Records from a dataset
Lysine metabolism in Burkholderia gladioli
Subsystem of Burkholderia.gladioli_8_model (LanCong07/maize), a genome-scale metabolic model of Burkholderia gladioli. It holds 10 reactions and 3 genes.
The model file names no subsystems; reactions are grouped by the subsystem or pathway that their identifiers have in BiGG, VMH, KEGG or MetaCyc.

reaction | equation | compartment | EC | gene rule | PMID
L-aminoadipate-semialdehyde dehydrogenase (NADH) | L 2 Aminoadipate 6 semialdehyde + H2O + NAD+ => L 2 Aminoadipate + 2 H+ + NADH | cytosol | 1.2.1.31 | bin1_SPAdes_re_assembly_contigs_fa_102 | -
2 aminoadipate transaminase | 2 Oxoadipate + L-Glutamate <=> L 2 Aminoadipate + 2-Oxoglutarate | cytosol | 2.6.1.39 | - | -
5-aminopentanoate:2-oxoglutarate aminotransferase | 5-Aminopentanoate + 2-Oxoglutarate <=> L-Glutamate + 5-Oxopentanoate | cytosol | 2.6.1.48 | - | -
Glutarate-semialdehyde:NAD+ oxidoreductase | H2O + NAD+ + 5-Oxopentanoate <=> Glutarate + 2 H+ + NADH | cytosol | 1.2.1.20 | bin1_SPAdes_re_assembly_contigs_fa_99 | -
Glutaryl-CoA synthetase | ATP + CoA + Glutarate => ADP + Glutaryl-CoA mitochondria + Phosphate | cytosol | 6.2.1.6 | - | -
Glutaryl CoAdihydrolipoamide S succinyltransferase | S-Glutaryldihydrolipoamide + CoA <=> Dihydrolipoamide + Glutaryl-CoA mitochondria | cytosol | 2.3.1.61 | bin1_SPAdes_re_assembly_contigs_fa_148 | -
Glutaryl-CoA dehydrogenase (citosol) | FAD + Glutaryl-CoA mitochondria + H+ => Crotonoyl-CoA + CO2 + FADH2 | cytosol | 1.3.8.6, 1.3.99.7 | - | -
Lysine oxygenase | L-Lysine + O2 => 5-Aminopentanamide + CO2 + H2O + H+ | cytosol | 1.13.12.2 | - | -
5 aminopentanamide amidohydrolase | 5-Aminopentanamide + H2O + H+ => 5-Aminopentanoate + Ammonium | cytosol | - | - | -
Lysine racemase | L-Lysine <=> D-Lysine | cytosol | 5.1.1.5, 5.1.1.9 | - | -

• Assignment
Show the lines of the data that hold the word "Glutaryl".

• Exercise result
Glutaryl-CoA synthetase | ATP + CoA + Glutarate => ADP + Glutaryl-CoA mitochondria + Phosphate | cytosol | 6.2.1.6 | - | -
Glutaryl CoAdihydrolipoamide S succinyltransferase | S-Glutaryldihydrolipoamide + CoA <=> Dihydrolipoamide + Glutaryl-CoA mitochondria | cytosol | 2.3.1.61 | bin1_SPAdes_re_assembly_contigs_fa_148 | -
Glutaryl-CoA dehydrogenase (citosol) | FAD + Glutaryl-CoA mitochondria + H+ => Crotonoyl-CoA + CO2 + FADH2 | cytosol | 1.3.8.6, 1.3.99.7 | - | -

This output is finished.